The agricultural unions are right when they claim for him exchange rate delay.
The dollar strengthens against the strongest currencies in the world, but weakens against the Uruguayan peso, how strange, right?
This happens because – and congratulations – Dollars enter for good exports and some (little) investmentbut also because, to combat inflation, The Central Bank of Uruguay raises the interest rate and issues bills in pesos at very high rates.
In this way, whoever had savings in dollars sees that they are paid, let’s say, 12% if they switch to pesos and with the dollar flattening or falling, they get an equivalent rate in novela dollars. Then, dollars are sold to change to pesos and thus the price of the dollar is further depressed.
Even international operators looking to arbitrage all over the world, can bring in dollars just to get these super rates.
And on the demand side for dollars, we have made no progress, for example, lowering tariffs to import more or allowing the AFAPs to use pesos from our salaries to buy dollars and place them, for example, in US treasury bonds.
So when a claim for exchange rate delay arrives, it is not worth answering with the face of “I was not it” that the dollar floats.
It is clear that we have a persistent exchange rate delay due to failures in macroeconomic policy: fiscal deficit (which forces to issue pesos and bring dollars as debt); indomitable inflation (the Central Bank of Uruguay itself imposes an inflation range that it never meets, why does it do it?; permanent fight against inflation through the interest rate instead of attacking its generating causes… all at cost of hundreds of millions of dollars that leave nothing to society other than foreign exchange delays, higher dollar prices and the inability to add value to our exports.
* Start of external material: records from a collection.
Cysteine and methionine metabolism in Streptococcus iniae 9117
Subsystem of 386894.6 (emmamglass/ProbioticsAndWomensHealth), a genome-scale metabolic model of Streptococcus iniae 9117. It holds 19 reactions and 21 genes.
The model file names no subsystems; reactions are grouped by the subsystem or pathway that their identifiers have in BiGG, VMH, KEGG or MetaCyc.

1. L-Cystine L-Cysteine-Lyase (Deaminating) (rxn01735_c), EC 4.4.1.1, 4.4.1.8
   L-Cystine + H2O <=> Thiocysteine + NH3 + Pyruvate  (cytosol)
   Genes: sik:K710_2044 or tta:Theth_1508

2. 3-Mercaptopyruvate:cyanide sulfurtransferase (rxn02229_c), EC 2.8.1.2
   Sulfite + Mercaptopyruvate <=> Pyruvate + H2S2O3  (cytosol)
   Genes: fha:CDV26_00945

3. Beta-cystathionase (rxn30634_c), EC 4.4.1.8
   (2R)-2-azaniumyl-4-{[(2R)-2-azaniumyl-2-carboxylatoethyl]sulfanyl}butanoate + H2O => NH3 + Pyruvate + Homocysteine  (cytosol)
   Genes: sik:K710_2044 or tta:Theth_1508

4. 5-Methyltetrahydrofolate:L-homocysteine S-methyltransferase (rxn35345_c), EC 2.1.1.13
   5-Methyltetrahydrofolate + Homocysteine <=> L-Methionine + Tetrahydrofolate  (cytosol)
   Genes: daa:AKL17_2636

5. 2-keto-4-methylthiobutyrate transamination (rxn32249_c), EC 2.6.1.5, 2.6.1.57
   4-methylthio 2-oxobutyrate + L-Glutamate <=> 2-Oxoglutarate + L-Methionine  (cytosol)
   Genes: sik:K710_0641 or mdv:C5Q96_00430

6. L-methionine:oxidized-thioredoxin S-oxidoreductase (rxn06077_c), EC 1.8.4.13, 1.8.4.14
   H2O + L-Methionine + trdox <=> L-Methionine S-oxide + trdrd  (cytosol)
   Genes: sik:K710_0658

7. Methionine Adenosyltransferase (rxn28979_c), EC 2.5.1.6
   H2O + ATP + L-Methionine => Phosphate + PPi + S-Adenosyl-L-methionine + H+  (cytosol)
   Genes: sik:K710_0664

8. DNA (cytosine-5-)-methyltransferase (rxn35283_c), EC 2.1.1.37
   DNA cytosine + S-Adenosyl-L-methionine <=> DNA 5-methylcytosine + S-Adenosyl-homocysteine + H+  (cytosol)
   Genes: sik:K710_0520 or ank:AnaeK_3948

9. S-Adenosyl-L-homocysteine homocysteinylribohydrolase (rxn00143_c), EC 3.2.2.9
   H2O + S-Adenosyl-homocysteine <=> S-Ribosylhomocysteine + Adenine  (cytosol)
   Genes: sik:K710_1501

10. 5'-methylthioadenosine nucleosidase (rxn30734_c), EC 3.2.2.16, 3.2.2.9
   5-Methylthioadenosine + H2O <=> 5-Methylthio-D-ribose + Adenine  (cytosol)
   Genes: sik:K710_1501

11. S-(5-deoxy-D-ribos-5-yl)-L-homocysteine homocysteine-lyase[(4S)-4,5-dihydroxypentan-2,3-dione-forming] (rxn14169_c), EC 4.4.1.21
   S-Ribosylhomocysteine => N-(3-Oxododecanoyl)homoserine lactone + Homocysteine  (cytosol)
   Genes: sik:K710_1662

12. L-Serine hydro-lyase (deaminating) (rxn00426_c), EC 4.3.1.17
   L-Serine <=> Dehydroalanine + H2O  (cytosol)
   Genes: sik:K710_2189 or sik:K710_2190

13. 3-Mercaptolactate:NAD+ oxidoreductase (rxn02228_c), EC 1.1.1.27
   3-Mercaptolactate + NAD <=> Mercaptopyruvate + NADH + H+  (cytosol)
   Genes: sik:K710_1213 or sik:K710_1069

14. Serine Acetyltransferase (rxn27109_c), EC 2.3.1.30
   Acetyl-CoA + L-Serine <=> CoA + O-Acetyl-L-serine  (cytosol)
   Genes: mpl:Mpal_1220 or sik:K710_0317

15. Cysteine Synthase (rxn32343_c), EC 2.5.1.47, 2.5.1.65
   H2S + O-Acetyl-L-serine => Acetate + L-Cysteine  (cytosol)
   Genes: siq:DQ08_07700

16. L-Cysteine Hydrogen-Sulfide-Lyase (Deaminating; Pyruvate-Forming) (rxn33352_c), EC 4.1.99.1, 4.4.1.1, 4.4.1.28
   L-Cysteine + H2O => H2S + NH3 + Pyruvate + H+  (cytosol)
   Genes: sik:K710_2044 or tta:Theth_1508

17. O-Acetyl-L-Homoserine:Hydrogen Sulfide S-(3-Amino-3-Carboxypropyl)Transferase (rxn35281_c), EC 2.5.1.49, 4.2.99.10
   O-Acetyl-L-homoserine + H2S => Acetate + Homocysteine  (cytosol)
   Genes: grc:GI584_08910

18. Putrescine Aminopropyltransferase (rxn28988_c), EC 2.5.1.16
   S-Adenosylmethioninamine + Putrescine <=> Spermidine + H+ + 5-Methylthioadenosine  (cytosol)
   Genes: dat:HRM2_06250

19. S-Adenosylmethioninamine:Spermidine 3-Aminopropyltransferase (rxn34576_c), EC 2.5.1.16, 2.5.1.22
   Spermine + H+ + 5-Methylthioadenosine <=> Spermidine + S-Adenosylmethioninamine  (cytosol)
   Genes: dat:HRM2_06250

Genes: sik:K710_1662, sik:K710_2044, tta:Theth_1508, sik:K710_2189, sik:K710_2190, sik:K710_1213, sik:K710_1069, sik:K710_0641, mdv:C5Q96_00430, sik:K710_1501, sik:K710_0658, dat:HRM2_06250, grc:GI584_08910, sik:K710_0664, sik:K710_0520, ank:AnaeK_3948, fha:CDV26_00945, mpl:Mpal_1220, sik:K710_0317, siq:DQ08_07700, daa:AKL17_2636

And, in general, the same ones who always infringe on us the exchange rate arrears comment that “not only the exchange rate influences competitiveness”. Certain! But let’s see what factors affect competitiveness.
An important one would be labor productivity, but unfortunately here it seems that it is going down instead of going up.
Another would be the weight of the State in bureaucracy and taxes, but in this neither does aid arrive to neutralize the exchange rate delay.
Another one would be the cost of energy, which has not gone down either.
The infrastructure has been improving, but it has not yet managed to lower logistics costs.
Nor have we been able to lower tariffs abroad and we continue to lack a good capital market and long and cheap financing, as in other places.
So, the exchange rate delay makes us more expensive in dollars, but we can correct it quickly.
The other important competitiveness factors do not help or play against, correcting them will take years.
Thus, it turns out that we cannot add value: instead of tanning leather and making jackets and shoes –as we knew how to do– we send them abroad wet, the same with trunks that we care for 25 years or with soybeans that come out as beans instead of make flour or oil, the meat comes out in a high proportion with the bone… and it adds up and goes on.
In the end, it is a matter of priorities. In my opinion, Uruguay cannot be an expensive island in a cheap ocean.
You have to choose: We want to be a very competitive country that adds value to its exports and grows strong… yes or no?